While it claims otherwise, Israel has been fighting "terror" with "terror." It is impossible to suggest that Israel is worried about Palestinian civilians when it launches raids like the one on June 10. Authorizing helicopter gunships to launch missiles into crowded Palestinian streets? Only a ruthless government would authorize such attacks. Furthermore, as many others have stated, the target of Israel's June 10 attack was not a suicide bomber packed with explosives on his way to blow up a bus or a café. No, that target was Abdel Aziz Rantisi, the well-known Hamas political leader who was merely driving down the street at the time; Rantisi barely survived the attack. It is a highly dubious assertion for Israel to claim that this extreme level of force was needed.

 

Such heavy-handed and careless attacks by Israel are making it harder and harder for the Jewish state to claim the moral high ground. In order to defend its occupation of what the U.N. has labeled Palestinian lands, the Israeli government is using similar tactics that its enemies use: not distinguishing between militants and civilians. The only difference between the opponents is that Palestinian militant groups admit they are uninterested in peace; the Israeli government, on the other hand, claims that it is interested in peace, while at the same time ordering massive military attacks meant to bring terror and death to the Palestinian populace.

 

It seems that the Israeli government, and the Israeli populace, still believe that they can break the will of the Palestinians. This explains why they continue their harsh repression of the Palestinian population, along with their massive retaliatory attacks anytime Palestinians defend themselves either justly or unjustly. But the past 55 years have shown that such actions merely further radicalize the Palestinian population, resulting in more terror and death for the Israeli people.

 

Palestinians from 1948 would be shocked at the current methods of Palestinian resistance. What used to be a civil disobedience movement has now been radicalized into one that largely approves of the use of suicide attacks on civilian populations. So, too, would Jews from the 1940s be shocked at what is now considered "self-defense": occupying a land whose population does not wish to be occupied, continuing to build illegal settlements on that land, following a policy of assassinations, and firing rockets and missiles into crowded streets or apartment buildings.

 

And now with these latest attacks, it looks as if the conflict will radicalize even further.

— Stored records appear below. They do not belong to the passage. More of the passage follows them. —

Organism: Mus musculus

Inferred computationally, by protein orthology, from the curated human pathway; names of forms and residue numbers follow that pathway's proteins.

Steps:

Step 1. IGFBP3 binds TMEM219
Equation: IGFBP3 [extracellular region] + Tmem219 [plasma membrane] => IGFBP3:TMEM219 [plasma membrane]
Where:
  IGFBP3:TMEM219 = complex of IGFBP3, Tmem219
Evidence (PubMed): 20353938

Genes (2): Igfbp3, Tmem219

Pathway: TP53 Regulates Transcription of Death Receptors and Ligands
Reactome R-MMU-6803211

Parent pathway: TP53 Regulates Transcription of Cell Death Genes

Evidence (PubMed): 20353938, 15289308, 19615968, 23365256, 9326928, 11382926, 7566179, 14623878, 16230375, 10777207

According to Joel Greenberg of the Chicago Tribune, in the June 10 attack, Israeli Apache helicopter gunships fired seven missiles at Rantisi, who was driving on a busy street in downtown Gaza. Greenberg writes, "The explosions sprayed metal fragments across sidewalks and buildings, shattering windows. A woman who stepped out of a taxi was killed, and an 8-year old girl was critically wounded in the head." Does the Israeli population still believe that such careless attacks are actually helping the peace process? The frequency of these attacks force any honest analyst to wonder if the current Israeli government wants peace at all.

 

The coming months will decide whether these latest incitements by the Israeli government and Palestinian militant groups will further radicalize the conflict. Israeli Prime Minister Ariel Sharon has already said that such strikes by Israel will continue. And Hamas spokesmen have made even harsher statements. "The Israelis will never enjoy security or stability as long as they occupy our territories," Abdel Aziz Rantisi, the target of the June 10 attack, said from his bed in Shifa Hospital. "We are going to retaliate by all means," another Hamas spokesman stated, as quoted from Greenberg's article in the Tribune. "Every person in Israel should condemn the policy of their government because they are going to pay the price."

 

So, once again, we seem to be back at square one with the Mideast peace process. This time the Israeli government is as much to blame for derailing the peace process as Palestinian militant groups are. If the Israeli government and its people truly want to live in peace, then they will have to stop fighting terror with terror; their current harsh policies towards the Palestinians have to come to an end, otherwise they are no better than the "terrorist" groups they are fighting.